* **TASK DETAILS**:
Using the listing below, retype exactly the lines starting at the one with "3. Transport: LPA(18:3(9Z,12Z,15Z)/0:0)" and ending at the one with "Linked pathways", and include both.
Segment Start: MATERIAL FOR THIS EXERCISE
De Novo Triacylglycerol Biosynthesis TG(18:3(9Z,12Z,15Z)/20:4(5Z,8Z,11Z,14Z)/24:0) (SMP0091217, PW092237)

Organism: Rattus norvegicus
Category: Metabolic

Reactions
1. NADH + Dihydroxyacetone phosphate + Hydrogen Ion => NAD + Glycerol 3-phosphate; catalyst: Glycerol-3-phosphate dehydrogenase [NAD(+)], cytoplasmic (Gpd1l)
2. alpha-Linolenoyl-CoA + Glycerol 3-phosphate => Coenzyme A + LPA(18:3(9Z,12Z,15Z)/0:0); catalyst: Glycerol-3-phosphate acyltransferase 2, mitochondrial (Gpat2)
3. Transport: LPA(18:3(9Z,12Z,15Z)/0:0) [Mitochondrial Outer Membrane] => LPA(18:3(9Z,12Z,15Z)/0:0) [Endoplasmic Reticulum Membrane]
4. Arachidonyl-CoA + LPA(18:3(9Z,12Z,15Z)/0:0) => Coenzyme A + PA(18:3(9Z,12Z,15Z)/20:4(5Z,8Z,11Z,14Z)); catalyst: 1-acylglycerol-3-phosphate O-acyltransferase 1
5. Water + PA(18:3(9Z,12Z,15Z)/20:4(5Z,8Z,11Z,14Z)) => DG(18:3(9Z,12Z,15Z)/20:4(5Z,8Z,11Z,14Z)/0:0) + Phosphate; catalyst: Lipin 2
6. DG(18:3(9Z,12Z,15Z)/20:4(5Z,8Z,11Z,14Z)/0:0) + Tetracosanoyl-CoA => Coenzyme A + TG(18:3(9Z,12Z,15Z)/20:4(5Z,8Z,11Z,14Z)/24:0); catalyst: Diacylglycerol O-acyltransferase (Dgat1)

Linked pathways
Glycolysis via Dihydroxyacetone phosphate

Proteins
Glycerol-3-phosphate dehydrogenase [NAD(+)] (Gpd1l, D3ZAP9); Glycerol-3-phosphate acyltransferase 2, mitochondrial (Gpat2, D3ZI76); 1-acylglycerol-3-phosphate O-acyltransferase 1; Lipin 2; Diacylglycerol O-acyltransferase 1 (Dgat1, Q9ERM3)

Metabolites
Arachidonyl-CoA; Coenzyme A; DG(18:3(9Z,12Z,15Z)/20:4(5Z,8Z,11Z,14Z)/0:0); Dihydroxyacetone phosphate; Glycerol 3-phosphate; Hydrogen Ion; LPA(18:3(9Z,12Z,15Z)/0:0); NAD; NADH; PA(18:3(9Z,12Z,15Z)/20:4(5Z,8Z,11Z,14Z)); Phosphate; TG(18:3(9Z,12Z,15Z)/20:4(5Z,8Z,11Z,14Z)/24:0); Tetracosanoyl-CoA; Water; alpha-Linolenoyl-CoA

Summary
A triglyceride (TG, triacylglycerol, TAG, or triacylglyceride) is an ester derived from glycerol and three fatty acids. Triglycerides are the main constituents of body fat in humans and other animals, as well as vegetable fat. They are also present in the blood to enable the bidirectional transference of adipose fat and blood glucose from the liver, and are a major component of human skin oils (Wikipedia). De novo biosynthesis of triglycerides is also known as the phosphatidic acid pathway, and it is mainly associated with the liver and adipose tissue. All membrane-localized enzymes are coloured dark green in the image. First, dihydroxyacetone phosphate (or glycerone phosphate) from glycolysis is used by the cytosolic enzyme glycerol-3-phosphate dehydrogenase [NAD(+)] to synthesize sn-glycerol 3-phosphate. Second, the mitochondrial outer membrane enzyme glycerol-3-phosphate acyltransferase esterifies an acyl-group to the sn-1 position of sn-glycerol 3-phosphate to form 1-acyl-sn-glycerol 3-phosphate (lysophosphatidic acid or LPA). The next three steps are localized to the endoplasmic reticulum membrane. The enzyme 1-acyl-sn-glycerol-3-phosphate acyltransferase converts LPA into phosphatidic acid (1,2-diacyl-sn-glycerol 3-phosphate) by esterifying an acyl-group to the sn-2 position of the glycerol backbone. Next, magnesium-dependent phosphatidate phosphatase catalyzes the conversion of phosphatidic acid into diacylglycerol. Last, the enzyme diacylglycerol O-acyltransferase synthesizes triacylglycerol from diacylglycerol and a fatty acyl-CoA.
Segment End: MATERIAL FOR THIS EXERCISE
* **WRITTEN ANSWER**:
3. Transport: LPA(18:3(9Z,12Z,15Z)/0:0) [Mitochondrial Outer Membrane] => LPA(18:3(9Z,12Z,15Z)/0:0) [Endoplasmic Reticulum Membrane]
4. Arachidonyl-CoA + LPA(18:3(9Z,12Z,15Z)/0:0) => Coenzyme A + PA(18:3(9Z,12Z,15Z)/20:4(5Z,8Z,11Z,14Z)); catalyst: 1-acylglycerol-3-phosphate O-acyltransferase 1
5. Water + PA(18:3(9Z,12Z,15Z)/20:4(5Z,8Z,11Z,14Z)) => DG(18:3(9Z,12Z,15Z)/20:4(5Z,8Z,11Z,14Z)/0:0) + Phosphate; catalyst: Lipin 2
6. DG(18:3(9Z,12Z,15Z)/20:4(5Z,8Z,11Z,14Z)/0:0) + Tetracosanoyl-CoA => Coenzyme A + TG(18:3(9Z,12Z,15Z)/20:4(5Z,8Z,11Z,14Z)/24:0); catalyst: Diacylglycerol O-acyltransferase (Dgat1)

Linked pathways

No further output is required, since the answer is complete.